During diurnal trials, males showed a higher preference for thanatosis (χ2 = 7.65, df = 1, p = 0.05) compared to females (Fig. 1b). However, the duration of the thanatosis response of males and females was similar (males: 723.63 ± 291.91 s; females: 822.25 ± 194.97 s; U = 105, adjusted p = 1). Likewise, no significant difference between males and females was recorded for time spent in thanatosis during the nocturnal trials, although the time spent in that state decreased for both sexes (males: 379.78 ± 412.44 s; females: 638.07 ± 374.75 s; U = 87.5, adjusted p = 1).

In the second trial, four types of defense strategies were registered: standing still, fleeing, tail wagging, and stinging. The type of strategy used was mostly influenced by which body part was restricted in both adults and juveniles. When the prosomas were pinched, the primary defense mechanism was to sting while when the pincers were immobilized, the individuals chose to either show no reactions or to flee (Table 2). Stinging behavior was not influenced by diel period (daytime χ2(3,2) = 1.85, df = 2, p = 0.39; nighttime χ2(3,2) = 0.67, df = 2, p = 0.71) in both adults and juveniles. However, in response to pincer restriction, standing still was more frequently observed than stinging. This behavior was predominantly performed by adults during both diel periods (daytime χ2(4,2) = 15.4, df = 3, p < 0.01; nighttime χ2(4,2) = 16.6, df = 3, p < 0.01).

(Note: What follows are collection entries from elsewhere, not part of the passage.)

7-cyano-7-deazaguanine biosynthesis in Ferrimonas marina

Class: Purine metabolism. Proteins placed by automatic annotation (unreviewed entries).

Member: 7-carboxy-7-deazaguanine synthase (EC 4.3.99.3). Genes: queE (SAMN02745129_1529, A0A1M5R8N9)
  6-carboxy-5,6,7,8-tetrahydropterin + H(+) = 7-carboxy-7-carbaguanine + NH4(+) [RHEA:27974]
Member: 7-cyano-7-deazaguanine synthase (EC 6.3.4.20). Genes: queC (SAMN02745129_4748, A0A1M5Z6E1)
  7-carboxy-7-carbaguanine + NH4(+) + 2 ATP = 7-cyano-7-carbaguanine + 2 AMP + 2 diphosphate + 2 H(+) [RHEA:27982]
Other members. Genes: SAMN02745129_1642 (A0A1M5RJF1)
Organism: Butyricimonas faecihominis. Proteins placed by automatic annotation (unreviewed entries).

Member: 6-carboxytetrahydropterin synthase (EC 4.1.2.50). Genes: GGR14_000445 (A0A7W6HTG0)
  7,8-dihydroneopterin 3'-triphosphate + H2O = 6-carboxy-5,6,7,8-tetrahydropterin + triphosphate + acetaldehyde + 2 H(+) [RHEA:27966]
Member: 7-carboxy-7-deazaguanine synthase (EC 4.3.99.3). Genes: queE (GGR14_000446, A0A7W6HTH8)
  6-carboxy-5,6,7,8-tetrahydropterin + H(+) = 7-carboxy-7-carbaguanine + NH4(+) [RHEA:27974]
Member: 7-cyano-7-deazaguanine synthase (EC 6.3.4.20). Genes: queC (GGR14_000444, A0A7W6HTG6)
  7-carboxy-7-carbaguanine + NH4(+) + 2 ATP = 7-cyano-7-carbaguanine + 2 AMP + 2 diphosphate + 2 H(+) [RHEA:27982]

Pathway: 7-cyano-7-deazaguanine biosynthesis (purine metabolism) in Butyricimonas faecihominis.
7-cyano-7-deazaguanine biosynthesis in Micromonospora endolithica

Class: Purine metabolism. Proteins placed by automatic annotation (unreviewed entries).

Member: 6-carboxytetrahydropterin synthase (EC 4.1.2.50). Genes: D7223_14075 (A0A3A9ZJA3)
  7,8-dihydroneopterin 3'-triphosphate + H2O = 6-carboxy-5,6,7,8-tetrahydropterin + triphosphate + acetaldehyde + 2 H(+) [RHEA:27966]
7-cyano-7-deazaguanine biosynthesis in Bradyrhizobium huanghuaihaiense

Class: Purine metabolism. Proteins placed by automatic annotation (unreviewed entries).

Member: 6-carboxytetrahydropterin synthase (EC 4.1.2.50). Genes: IQ16_06823 (A0A562QYS0)
  7,8-dihydroneopterin 3'-triphosphate + H2O = 6-carboxy-5,6,7,8-tetrahydropterin + triphosphate + acetaldehyde + 2 H(+) [RHEA:27966]
Member: 7-carboxy-7-deazaguanine synthase (EC 4.3.99.3). Genes: queE (IQ16_06824, A0A562R0K2)
  6-carboxy-5,6,7,8-tetrahydropterin + H(+) = 7-carboxy-7-carbaguanine + NH4(+) [RHEA:27974]
Member: 7-cyano-7-deazaguanine synthase (EC 6.3.4.20). Genes: queC (IQ16_04002, A0A562RI91)
  7-carboxy-7-carbaguanine + NH4(+) + 2 ATP = 7-cyano-7-carbaguanine + 2 AMP + 2 diphosphate + 2 H(+) [RHEA:27982]
7-cyano-7-deazaguanine biosynthesis in Hahella chejuensis KCTC 2396

Class: Purine metabolism. Proteins placed by automatic annotation (unreviewed entries).

Member: 6-carboxytetrahydropterin synthase (EC 4.1.2.50). Genes: HCH_02115 (Q2SK80)
  7,8-dihydroneopterin 3'-triphosphate + H2O = 6-carboxy-5,6,7,8-tetrahydropterin + triphosphate + acetaldehyde + 2 H(+) [RHEA:27966]
Member: 7-carboxy-7-deazaguanine synthase (EC 4.3.99.3). Genes: queE (HCH_06643, Q2S7U8)
  6-carboxy-5,6,7,8-tetrahydropterin + H(+) = 7-carboxy-7-carbaguanine + NH4(+) [RHEA:27974]
7-cyano-7-deazaguanine biosynthesis in Actinomadura geliboluensis

Class: Purine metabolism. Proteins placed by automatic annotation (unreviewed entries).

Member: 6-carboxytetrahydropterin synthase (EC 4.1.2.50). Genes: ETD96_32145 (A0A5S4GXI7)
  7,8-dihydroneopterin 3'-triphosphate + H2O = 6-carboxy-5,6,7,8-tetrahydropterin + triphosphate + acetaldehyde + 2 H(+) [RHEA:27966]
7-cyano-7-deazaguanine biosynthesis in Mannheimia varigena USDA-ARS-USMARC-1296

Class: Purine metabolism. Proteins placed by automatic annotation (unreviewed entries).

Member: 6-carboxytetrahydropterin synthase (EC 4.1.2.50). Genes: X808_15680 (W0QE03)
  7,8-dihydroneopterin 3'-triphosphate + H2O = 6-carboxy-5,6,7,8-tetrahydropterin + triphosphate + acetaldehyde + 2 H(+) [RHEA:27966]
Member: 7-carboxy-7-deazaguanine synthase (EC 4.3.99.3). Genes: queE (X808_15670, W0QB13)
  6-carboxy-5,6,7,8-tetrahydropterin + H(+) = 7-carboxy-7-carbaguanine + NH4(+) [RHEA:27974]
Member: 7-cyano-7-deazaguanine synthase (EC 6.3.4.20). Genes: queC (X808_15690, W0QC15)
  7-carboxy-7-carbaguanine + NH4(+) + 2 ATP = 7-cyano-7-carbaguanine + 2 AMP + 2 diphosphate + 2 H(+) [RHEA:27982]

Tail wagging was only performed by adults and was independent of body part restriction (prosoma or pincers) and diel period (Table 2). Differences in the response of pincer restriction were observed between sexes, but only in diurnal trials (χ2(4,2) = 54.4, df = 3, p < 0.01) and not in nocturnal trials (χ2(4,2) = 4.96, df = 3, p = 0.17). In diurnal trials, males performed primarily two reactions: fleeing or stinging, while females exhibited no reaction or tail wagging (Table 3). Contrarily, males and females performed mainly stinging in response to prosoma restriction, with no differences between daytime (χ2(3,2) = 4.84, df = 2, p = 0.08) or nighttime (χ2(3,2) = 1.08, df = 2, p = 0.58) (Table 3).

Discussion

This study described the defensive mechanisms used by the litter-dwelling scorpion Tityus pusillus to simulate predation situations. Our results indicate that this species exhibits behavioral plasticity in defensive strategies, with stinging, thanatosis, and fleeing as the main defensive behavioral reactions. Nevertheless, these responses can be modulated according to factors such as the body structure immobilized by a predator, sex, diel period, and developmental stage.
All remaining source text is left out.